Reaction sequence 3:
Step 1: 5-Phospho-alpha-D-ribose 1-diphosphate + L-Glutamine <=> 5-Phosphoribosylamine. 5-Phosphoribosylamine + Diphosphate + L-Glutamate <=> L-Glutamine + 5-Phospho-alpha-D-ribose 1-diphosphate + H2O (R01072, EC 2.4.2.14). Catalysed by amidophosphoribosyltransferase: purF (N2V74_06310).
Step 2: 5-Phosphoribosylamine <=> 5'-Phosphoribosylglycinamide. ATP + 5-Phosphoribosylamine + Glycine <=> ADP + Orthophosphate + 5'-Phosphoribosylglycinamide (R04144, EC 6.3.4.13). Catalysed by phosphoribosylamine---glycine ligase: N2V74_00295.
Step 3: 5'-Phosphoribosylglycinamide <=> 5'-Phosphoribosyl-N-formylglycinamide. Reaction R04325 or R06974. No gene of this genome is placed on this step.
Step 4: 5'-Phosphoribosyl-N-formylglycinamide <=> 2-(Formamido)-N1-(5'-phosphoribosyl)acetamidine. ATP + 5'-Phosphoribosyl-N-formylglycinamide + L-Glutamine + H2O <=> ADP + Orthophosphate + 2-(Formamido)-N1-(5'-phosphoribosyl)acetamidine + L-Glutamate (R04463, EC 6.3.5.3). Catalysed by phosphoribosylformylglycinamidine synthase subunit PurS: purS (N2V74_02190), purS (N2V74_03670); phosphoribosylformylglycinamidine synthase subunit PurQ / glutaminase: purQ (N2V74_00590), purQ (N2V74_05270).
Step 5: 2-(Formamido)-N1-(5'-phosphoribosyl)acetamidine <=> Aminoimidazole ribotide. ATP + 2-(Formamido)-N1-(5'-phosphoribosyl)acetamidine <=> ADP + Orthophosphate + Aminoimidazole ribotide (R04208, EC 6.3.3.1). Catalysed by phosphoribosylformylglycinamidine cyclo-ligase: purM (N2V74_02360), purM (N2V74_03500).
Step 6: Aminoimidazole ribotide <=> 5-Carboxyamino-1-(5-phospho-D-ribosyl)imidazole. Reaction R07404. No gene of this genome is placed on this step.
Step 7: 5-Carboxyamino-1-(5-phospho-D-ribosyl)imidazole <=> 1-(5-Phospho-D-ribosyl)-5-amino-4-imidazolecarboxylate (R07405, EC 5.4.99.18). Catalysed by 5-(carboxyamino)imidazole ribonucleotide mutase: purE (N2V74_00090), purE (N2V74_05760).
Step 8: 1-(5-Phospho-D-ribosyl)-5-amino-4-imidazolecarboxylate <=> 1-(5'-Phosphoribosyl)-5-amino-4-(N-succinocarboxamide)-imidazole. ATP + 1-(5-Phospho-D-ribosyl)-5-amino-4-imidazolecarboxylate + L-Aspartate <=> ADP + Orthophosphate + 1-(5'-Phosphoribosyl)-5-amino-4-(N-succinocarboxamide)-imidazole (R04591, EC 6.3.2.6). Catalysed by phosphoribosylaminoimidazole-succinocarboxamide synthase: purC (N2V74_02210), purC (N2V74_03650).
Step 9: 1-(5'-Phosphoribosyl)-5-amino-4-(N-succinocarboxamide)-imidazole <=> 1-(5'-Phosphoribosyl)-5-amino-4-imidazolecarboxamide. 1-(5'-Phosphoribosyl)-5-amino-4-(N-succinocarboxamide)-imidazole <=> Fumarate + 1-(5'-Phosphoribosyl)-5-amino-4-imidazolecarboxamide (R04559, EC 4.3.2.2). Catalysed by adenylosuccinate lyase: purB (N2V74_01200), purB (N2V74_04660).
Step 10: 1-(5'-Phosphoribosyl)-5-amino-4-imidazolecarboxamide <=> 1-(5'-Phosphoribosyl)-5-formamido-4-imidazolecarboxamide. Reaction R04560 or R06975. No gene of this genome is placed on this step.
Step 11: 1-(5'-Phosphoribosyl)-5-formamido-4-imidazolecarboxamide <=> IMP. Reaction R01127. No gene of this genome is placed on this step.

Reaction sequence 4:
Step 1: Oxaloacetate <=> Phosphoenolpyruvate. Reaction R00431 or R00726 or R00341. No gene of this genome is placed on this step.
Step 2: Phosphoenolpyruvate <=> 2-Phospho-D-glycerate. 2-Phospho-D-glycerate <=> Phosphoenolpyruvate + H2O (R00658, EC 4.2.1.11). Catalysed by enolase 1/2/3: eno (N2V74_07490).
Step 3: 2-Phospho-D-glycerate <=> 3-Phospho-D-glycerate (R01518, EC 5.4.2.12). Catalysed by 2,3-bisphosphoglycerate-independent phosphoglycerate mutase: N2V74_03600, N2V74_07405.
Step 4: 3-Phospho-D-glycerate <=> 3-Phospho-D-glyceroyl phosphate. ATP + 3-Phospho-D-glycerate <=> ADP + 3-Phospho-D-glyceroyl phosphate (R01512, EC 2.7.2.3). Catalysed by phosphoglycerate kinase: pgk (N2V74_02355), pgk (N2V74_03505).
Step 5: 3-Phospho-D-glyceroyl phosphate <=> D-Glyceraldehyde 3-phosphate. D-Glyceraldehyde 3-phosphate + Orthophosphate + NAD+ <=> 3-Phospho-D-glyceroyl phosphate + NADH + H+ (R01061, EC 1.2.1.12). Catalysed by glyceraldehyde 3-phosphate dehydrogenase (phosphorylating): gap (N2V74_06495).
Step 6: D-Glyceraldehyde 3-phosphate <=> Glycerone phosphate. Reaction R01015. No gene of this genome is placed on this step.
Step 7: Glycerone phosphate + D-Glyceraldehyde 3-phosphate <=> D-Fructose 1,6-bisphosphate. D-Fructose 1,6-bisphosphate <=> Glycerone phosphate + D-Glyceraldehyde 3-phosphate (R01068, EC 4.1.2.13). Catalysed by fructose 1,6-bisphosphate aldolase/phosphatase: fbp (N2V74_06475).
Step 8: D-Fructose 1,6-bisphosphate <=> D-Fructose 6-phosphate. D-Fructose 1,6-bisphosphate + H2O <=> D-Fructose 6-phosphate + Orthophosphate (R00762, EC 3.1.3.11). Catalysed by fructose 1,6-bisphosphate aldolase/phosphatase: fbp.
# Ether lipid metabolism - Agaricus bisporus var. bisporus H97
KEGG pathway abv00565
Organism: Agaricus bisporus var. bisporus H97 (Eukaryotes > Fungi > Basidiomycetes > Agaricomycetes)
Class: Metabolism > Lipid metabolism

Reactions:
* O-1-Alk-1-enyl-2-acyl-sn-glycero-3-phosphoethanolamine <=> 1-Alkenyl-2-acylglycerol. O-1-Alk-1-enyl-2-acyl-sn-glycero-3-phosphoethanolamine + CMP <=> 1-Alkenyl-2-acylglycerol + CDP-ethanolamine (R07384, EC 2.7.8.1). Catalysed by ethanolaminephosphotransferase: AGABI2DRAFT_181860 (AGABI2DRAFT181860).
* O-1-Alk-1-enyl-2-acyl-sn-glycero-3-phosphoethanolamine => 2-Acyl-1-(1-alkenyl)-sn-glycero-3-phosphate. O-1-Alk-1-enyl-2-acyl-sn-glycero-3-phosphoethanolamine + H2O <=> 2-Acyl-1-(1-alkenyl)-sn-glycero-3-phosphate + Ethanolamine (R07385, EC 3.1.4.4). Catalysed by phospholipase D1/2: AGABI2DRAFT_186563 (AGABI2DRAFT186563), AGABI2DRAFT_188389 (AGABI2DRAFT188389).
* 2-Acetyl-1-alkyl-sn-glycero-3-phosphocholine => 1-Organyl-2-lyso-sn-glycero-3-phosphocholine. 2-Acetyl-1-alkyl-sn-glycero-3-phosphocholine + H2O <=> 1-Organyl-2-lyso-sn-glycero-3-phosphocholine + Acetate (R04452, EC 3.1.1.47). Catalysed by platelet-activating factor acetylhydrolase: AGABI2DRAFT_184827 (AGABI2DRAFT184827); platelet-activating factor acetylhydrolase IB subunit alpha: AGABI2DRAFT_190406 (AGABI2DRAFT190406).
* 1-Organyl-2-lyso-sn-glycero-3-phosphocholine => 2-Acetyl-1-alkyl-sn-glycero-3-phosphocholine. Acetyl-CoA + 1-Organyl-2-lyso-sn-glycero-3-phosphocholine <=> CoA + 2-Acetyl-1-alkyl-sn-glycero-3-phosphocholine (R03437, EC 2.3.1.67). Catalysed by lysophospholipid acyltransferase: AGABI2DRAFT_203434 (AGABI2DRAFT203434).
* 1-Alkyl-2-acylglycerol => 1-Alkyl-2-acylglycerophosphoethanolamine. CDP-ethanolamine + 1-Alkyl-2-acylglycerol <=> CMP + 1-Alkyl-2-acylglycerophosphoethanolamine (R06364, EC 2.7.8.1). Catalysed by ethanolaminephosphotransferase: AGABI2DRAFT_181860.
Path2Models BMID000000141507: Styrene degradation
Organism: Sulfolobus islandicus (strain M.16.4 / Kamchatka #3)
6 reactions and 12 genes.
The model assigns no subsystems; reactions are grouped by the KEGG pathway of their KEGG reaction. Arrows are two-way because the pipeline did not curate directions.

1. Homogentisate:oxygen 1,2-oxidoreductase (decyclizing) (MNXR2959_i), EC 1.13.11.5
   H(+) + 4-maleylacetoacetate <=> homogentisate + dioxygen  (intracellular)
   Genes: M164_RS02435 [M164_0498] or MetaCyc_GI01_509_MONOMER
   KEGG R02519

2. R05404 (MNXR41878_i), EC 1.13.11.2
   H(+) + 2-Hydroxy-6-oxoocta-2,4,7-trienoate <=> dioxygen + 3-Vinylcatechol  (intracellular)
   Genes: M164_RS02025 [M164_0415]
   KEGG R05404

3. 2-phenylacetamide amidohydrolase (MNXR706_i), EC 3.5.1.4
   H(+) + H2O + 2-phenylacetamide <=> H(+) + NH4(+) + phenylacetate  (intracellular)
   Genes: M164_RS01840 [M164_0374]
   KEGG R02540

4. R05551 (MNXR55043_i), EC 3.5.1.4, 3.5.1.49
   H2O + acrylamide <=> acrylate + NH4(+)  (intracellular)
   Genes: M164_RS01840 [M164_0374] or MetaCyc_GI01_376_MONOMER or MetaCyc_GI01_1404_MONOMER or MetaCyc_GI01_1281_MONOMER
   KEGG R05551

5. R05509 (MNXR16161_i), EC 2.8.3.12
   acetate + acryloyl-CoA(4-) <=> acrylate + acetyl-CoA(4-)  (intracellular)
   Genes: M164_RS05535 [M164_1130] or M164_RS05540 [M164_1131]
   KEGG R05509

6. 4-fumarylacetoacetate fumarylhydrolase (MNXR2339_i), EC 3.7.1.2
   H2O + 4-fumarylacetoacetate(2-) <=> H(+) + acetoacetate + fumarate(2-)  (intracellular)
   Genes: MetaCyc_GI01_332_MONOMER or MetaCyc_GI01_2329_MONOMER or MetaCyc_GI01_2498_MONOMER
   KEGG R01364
========
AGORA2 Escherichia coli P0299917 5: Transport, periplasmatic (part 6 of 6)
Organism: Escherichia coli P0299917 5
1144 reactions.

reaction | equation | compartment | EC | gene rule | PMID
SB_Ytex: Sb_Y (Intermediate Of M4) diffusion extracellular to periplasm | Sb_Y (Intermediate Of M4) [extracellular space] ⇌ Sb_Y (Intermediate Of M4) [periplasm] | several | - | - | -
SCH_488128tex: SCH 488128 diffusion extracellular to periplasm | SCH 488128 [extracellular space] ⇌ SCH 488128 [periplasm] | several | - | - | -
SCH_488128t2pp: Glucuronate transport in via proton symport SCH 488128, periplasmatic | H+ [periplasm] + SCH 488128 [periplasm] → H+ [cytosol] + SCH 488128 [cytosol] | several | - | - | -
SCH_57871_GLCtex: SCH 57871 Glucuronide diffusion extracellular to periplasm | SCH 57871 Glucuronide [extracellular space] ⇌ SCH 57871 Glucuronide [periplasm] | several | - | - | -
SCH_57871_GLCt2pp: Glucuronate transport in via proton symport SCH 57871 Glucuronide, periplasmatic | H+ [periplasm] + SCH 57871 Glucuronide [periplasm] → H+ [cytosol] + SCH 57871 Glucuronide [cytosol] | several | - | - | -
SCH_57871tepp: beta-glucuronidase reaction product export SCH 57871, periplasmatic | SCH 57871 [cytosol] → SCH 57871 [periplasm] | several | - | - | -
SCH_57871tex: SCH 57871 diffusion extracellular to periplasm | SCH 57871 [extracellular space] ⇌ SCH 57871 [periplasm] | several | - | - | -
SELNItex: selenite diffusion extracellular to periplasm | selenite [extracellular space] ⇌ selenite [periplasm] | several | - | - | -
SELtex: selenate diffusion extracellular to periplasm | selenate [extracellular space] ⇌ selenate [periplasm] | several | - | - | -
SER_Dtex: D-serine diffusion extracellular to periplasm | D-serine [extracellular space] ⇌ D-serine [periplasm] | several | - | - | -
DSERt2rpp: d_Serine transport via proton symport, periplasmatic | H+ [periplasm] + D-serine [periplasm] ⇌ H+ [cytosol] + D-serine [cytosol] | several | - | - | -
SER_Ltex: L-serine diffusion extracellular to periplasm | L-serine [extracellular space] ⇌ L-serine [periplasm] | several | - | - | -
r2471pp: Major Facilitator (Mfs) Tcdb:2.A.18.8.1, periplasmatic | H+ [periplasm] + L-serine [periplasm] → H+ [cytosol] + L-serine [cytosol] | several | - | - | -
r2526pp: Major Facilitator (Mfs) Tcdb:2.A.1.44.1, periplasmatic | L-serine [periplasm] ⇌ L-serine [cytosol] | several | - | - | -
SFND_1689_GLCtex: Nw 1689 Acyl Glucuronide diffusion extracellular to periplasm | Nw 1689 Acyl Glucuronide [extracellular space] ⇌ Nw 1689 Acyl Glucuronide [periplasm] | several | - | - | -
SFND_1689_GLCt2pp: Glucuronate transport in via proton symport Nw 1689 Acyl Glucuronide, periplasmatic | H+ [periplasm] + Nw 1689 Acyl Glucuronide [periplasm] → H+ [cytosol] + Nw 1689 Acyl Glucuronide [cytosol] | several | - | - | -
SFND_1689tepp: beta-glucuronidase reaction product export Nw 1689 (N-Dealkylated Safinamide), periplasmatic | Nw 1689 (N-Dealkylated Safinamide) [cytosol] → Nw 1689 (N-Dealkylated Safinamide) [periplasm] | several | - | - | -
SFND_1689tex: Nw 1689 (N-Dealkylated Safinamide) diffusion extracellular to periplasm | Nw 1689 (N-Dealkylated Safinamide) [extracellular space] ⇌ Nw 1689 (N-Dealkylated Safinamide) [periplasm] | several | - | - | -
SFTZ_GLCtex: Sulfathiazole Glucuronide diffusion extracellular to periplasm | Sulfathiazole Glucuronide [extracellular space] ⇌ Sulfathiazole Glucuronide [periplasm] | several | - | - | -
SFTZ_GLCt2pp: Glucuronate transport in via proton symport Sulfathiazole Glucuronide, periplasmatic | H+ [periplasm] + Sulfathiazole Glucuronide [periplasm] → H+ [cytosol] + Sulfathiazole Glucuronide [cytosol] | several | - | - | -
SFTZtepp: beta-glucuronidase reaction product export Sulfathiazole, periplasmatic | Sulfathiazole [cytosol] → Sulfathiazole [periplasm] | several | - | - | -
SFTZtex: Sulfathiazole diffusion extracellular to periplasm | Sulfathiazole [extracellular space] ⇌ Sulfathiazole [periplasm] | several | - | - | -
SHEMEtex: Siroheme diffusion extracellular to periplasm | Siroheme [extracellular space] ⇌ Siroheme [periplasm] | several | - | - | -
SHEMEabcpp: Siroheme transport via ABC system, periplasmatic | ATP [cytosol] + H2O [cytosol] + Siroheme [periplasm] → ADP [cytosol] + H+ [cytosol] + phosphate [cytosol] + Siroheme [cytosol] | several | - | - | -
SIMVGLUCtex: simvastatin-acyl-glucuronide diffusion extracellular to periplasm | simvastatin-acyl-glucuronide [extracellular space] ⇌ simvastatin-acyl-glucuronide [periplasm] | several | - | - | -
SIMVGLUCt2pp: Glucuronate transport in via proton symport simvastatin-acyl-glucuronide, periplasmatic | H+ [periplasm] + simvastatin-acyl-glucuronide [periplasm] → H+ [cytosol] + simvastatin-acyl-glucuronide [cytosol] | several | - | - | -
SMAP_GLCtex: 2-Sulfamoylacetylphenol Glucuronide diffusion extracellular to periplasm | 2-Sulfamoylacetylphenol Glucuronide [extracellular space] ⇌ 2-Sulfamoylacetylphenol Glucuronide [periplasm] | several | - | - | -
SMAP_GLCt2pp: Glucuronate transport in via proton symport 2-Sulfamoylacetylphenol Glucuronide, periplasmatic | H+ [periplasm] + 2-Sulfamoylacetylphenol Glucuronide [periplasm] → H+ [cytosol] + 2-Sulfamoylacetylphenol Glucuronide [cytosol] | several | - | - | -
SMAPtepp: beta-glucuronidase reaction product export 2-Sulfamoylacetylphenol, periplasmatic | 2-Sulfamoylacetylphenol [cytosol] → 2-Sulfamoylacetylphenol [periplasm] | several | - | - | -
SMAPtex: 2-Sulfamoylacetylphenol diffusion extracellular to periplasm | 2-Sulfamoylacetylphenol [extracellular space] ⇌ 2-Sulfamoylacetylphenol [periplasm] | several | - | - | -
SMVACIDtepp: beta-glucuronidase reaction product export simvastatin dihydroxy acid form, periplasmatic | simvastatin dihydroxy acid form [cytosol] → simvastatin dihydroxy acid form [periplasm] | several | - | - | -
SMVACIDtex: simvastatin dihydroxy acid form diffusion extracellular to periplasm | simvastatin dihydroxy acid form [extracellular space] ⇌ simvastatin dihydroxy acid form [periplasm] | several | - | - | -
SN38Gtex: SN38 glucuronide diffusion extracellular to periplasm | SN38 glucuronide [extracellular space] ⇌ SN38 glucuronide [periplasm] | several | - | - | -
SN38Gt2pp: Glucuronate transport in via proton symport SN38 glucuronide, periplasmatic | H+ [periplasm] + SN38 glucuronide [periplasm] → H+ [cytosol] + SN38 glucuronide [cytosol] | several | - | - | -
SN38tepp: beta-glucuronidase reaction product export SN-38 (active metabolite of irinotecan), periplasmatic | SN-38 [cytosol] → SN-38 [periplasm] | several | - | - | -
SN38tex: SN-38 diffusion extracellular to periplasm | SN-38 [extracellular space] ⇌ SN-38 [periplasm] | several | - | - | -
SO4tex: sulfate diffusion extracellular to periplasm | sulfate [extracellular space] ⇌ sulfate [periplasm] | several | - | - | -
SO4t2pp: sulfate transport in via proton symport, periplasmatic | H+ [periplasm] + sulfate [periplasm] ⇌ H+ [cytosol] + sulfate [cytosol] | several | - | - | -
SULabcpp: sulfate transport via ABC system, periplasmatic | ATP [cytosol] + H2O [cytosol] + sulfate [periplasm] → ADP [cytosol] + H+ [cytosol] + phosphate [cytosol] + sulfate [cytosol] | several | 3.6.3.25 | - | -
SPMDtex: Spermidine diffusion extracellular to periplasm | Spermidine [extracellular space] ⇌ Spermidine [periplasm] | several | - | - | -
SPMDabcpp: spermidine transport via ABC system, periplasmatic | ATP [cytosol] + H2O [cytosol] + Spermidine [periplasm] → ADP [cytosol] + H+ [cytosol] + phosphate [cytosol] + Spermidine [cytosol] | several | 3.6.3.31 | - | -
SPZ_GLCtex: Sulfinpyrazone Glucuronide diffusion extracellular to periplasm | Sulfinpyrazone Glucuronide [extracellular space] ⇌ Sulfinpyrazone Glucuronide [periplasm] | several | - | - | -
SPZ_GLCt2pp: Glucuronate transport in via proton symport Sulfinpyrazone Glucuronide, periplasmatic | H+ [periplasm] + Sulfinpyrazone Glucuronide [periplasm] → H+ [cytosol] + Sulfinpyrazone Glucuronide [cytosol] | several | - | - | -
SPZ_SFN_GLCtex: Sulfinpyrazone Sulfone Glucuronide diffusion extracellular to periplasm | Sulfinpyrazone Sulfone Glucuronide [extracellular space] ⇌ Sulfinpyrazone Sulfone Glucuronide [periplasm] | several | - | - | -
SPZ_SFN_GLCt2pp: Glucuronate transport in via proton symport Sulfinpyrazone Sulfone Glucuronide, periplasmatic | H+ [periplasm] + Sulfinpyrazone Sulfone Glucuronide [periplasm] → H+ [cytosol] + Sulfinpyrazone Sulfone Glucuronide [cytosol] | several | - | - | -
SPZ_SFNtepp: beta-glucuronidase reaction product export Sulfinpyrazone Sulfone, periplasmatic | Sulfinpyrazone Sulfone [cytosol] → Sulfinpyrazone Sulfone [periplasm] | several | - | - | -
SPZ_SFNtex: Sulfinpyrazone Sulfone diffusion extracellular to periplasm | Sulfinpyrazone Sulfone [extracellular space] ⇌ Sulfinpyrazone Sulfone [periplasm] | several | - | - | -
========
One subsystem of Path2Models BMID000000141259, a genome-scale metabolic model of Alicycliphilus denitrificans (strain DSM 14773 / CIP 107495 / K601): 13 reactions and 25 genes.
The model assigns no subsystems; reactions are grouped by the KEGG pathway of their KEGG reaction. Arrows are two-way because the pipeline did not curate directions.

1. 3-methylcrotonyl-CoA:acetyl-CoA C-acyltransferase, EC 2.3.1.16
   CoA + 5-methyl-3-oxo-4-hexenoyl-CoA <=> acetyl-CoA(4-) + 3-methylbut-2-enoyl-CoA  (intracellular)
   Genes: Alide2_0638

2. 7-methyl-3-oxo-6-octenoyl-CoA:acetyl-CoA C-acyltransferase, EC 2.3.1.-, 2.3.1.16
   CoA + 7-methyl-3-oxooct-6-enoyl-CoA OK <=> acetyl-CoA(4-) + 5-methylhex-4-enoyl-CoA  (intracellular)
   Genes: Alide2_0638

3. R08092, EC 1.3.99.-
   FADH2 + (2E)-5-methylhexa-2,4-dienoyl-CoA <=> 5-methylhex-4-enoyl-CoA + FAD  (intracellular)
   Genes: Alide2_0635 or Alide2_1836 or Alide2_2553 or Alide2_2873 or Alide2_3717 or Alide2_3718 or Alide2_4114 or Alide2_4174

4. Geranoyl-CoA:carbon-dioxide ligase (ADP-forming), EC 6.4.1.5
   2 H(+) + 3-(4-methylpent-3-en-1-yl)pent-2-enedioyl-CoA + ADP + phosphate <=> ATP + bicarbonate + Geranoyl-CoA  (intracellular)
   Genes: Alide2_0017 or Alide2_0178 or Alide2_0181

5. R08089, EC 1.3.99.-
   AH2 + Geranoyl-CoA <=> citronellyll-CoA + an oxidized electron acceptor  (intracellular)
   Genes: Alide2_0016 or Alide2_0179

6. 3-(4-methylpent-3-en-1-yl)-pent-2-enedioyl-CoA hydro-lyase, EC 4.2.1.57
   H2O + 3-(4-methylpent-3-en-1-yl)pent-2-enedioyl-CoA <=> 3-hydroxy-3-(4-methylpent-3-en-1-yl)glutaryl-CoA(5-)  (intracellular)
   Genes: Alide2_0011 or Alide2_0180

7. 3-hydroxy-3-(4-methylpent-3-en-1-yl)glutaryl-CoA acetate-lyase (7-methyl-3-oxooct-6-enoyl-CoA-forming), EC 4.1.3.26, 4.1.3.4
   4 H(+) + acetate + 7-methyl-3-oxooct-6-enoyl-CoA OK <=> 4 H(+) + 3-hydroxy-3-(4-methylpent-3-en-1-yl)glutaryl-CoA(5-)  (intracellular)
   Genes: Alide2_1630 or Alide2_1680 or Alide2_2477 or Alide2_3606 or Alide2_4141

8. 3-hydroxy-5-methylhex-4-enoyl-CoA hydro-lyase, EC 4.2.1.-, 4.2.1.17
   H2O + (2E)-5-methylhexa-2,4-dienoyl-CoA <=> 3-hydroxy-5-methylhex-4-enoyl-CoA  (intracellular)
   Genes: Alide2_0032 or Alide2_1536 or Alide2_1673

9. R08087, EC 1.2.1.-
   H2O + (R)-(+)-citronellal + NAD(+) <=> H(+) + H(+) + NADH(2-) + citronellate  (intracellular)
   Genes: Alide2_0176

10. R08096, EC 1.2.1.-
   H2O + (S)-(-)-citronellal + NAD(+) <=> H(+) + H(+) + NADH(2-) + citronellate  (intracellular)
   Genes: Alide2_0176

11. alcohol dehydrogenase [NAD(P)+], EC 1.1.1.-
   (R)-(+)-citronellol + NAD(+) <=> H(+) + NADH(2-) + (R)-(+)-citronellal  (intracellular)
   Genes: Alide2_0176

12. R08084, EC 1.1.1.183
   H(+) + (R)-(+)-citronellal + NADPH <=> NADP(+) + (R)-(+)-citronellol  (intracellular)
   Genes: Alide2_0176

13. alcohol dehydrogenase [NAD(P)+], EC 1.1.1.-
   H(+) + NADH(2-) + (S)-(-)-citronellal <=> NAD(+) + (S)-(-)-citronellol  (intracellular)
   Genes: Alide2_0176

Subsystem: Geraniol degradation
========
Task instructions -> Reproduce word for word the material above, beginning with the line that contains "1. 3-methylcrotonyl-CoA:acetyl-CoA C-acyltransferase, EC" and ending with the line that contains "EC 2.3.1.-, 2.3.1.16".

Answer to this problem ->
1. 3-methylcrotonyl-CoA:acetyl-CoA C-acyltransferase, EC 2.3.1.16
   CoA + 5-methyl-3-oxo-4-hexenoyl-CoA <=> acetyl-CoA(4-) + 3-methylbut-2-enoyl-CoA  (intracellular)
   Genes: Alide2_0638

2. 7-methyl-3-oxo-6-octenoyl-CoA:acetyl-CoA C-acyltransferase, EC 2.3.1.-, 2.3.1.16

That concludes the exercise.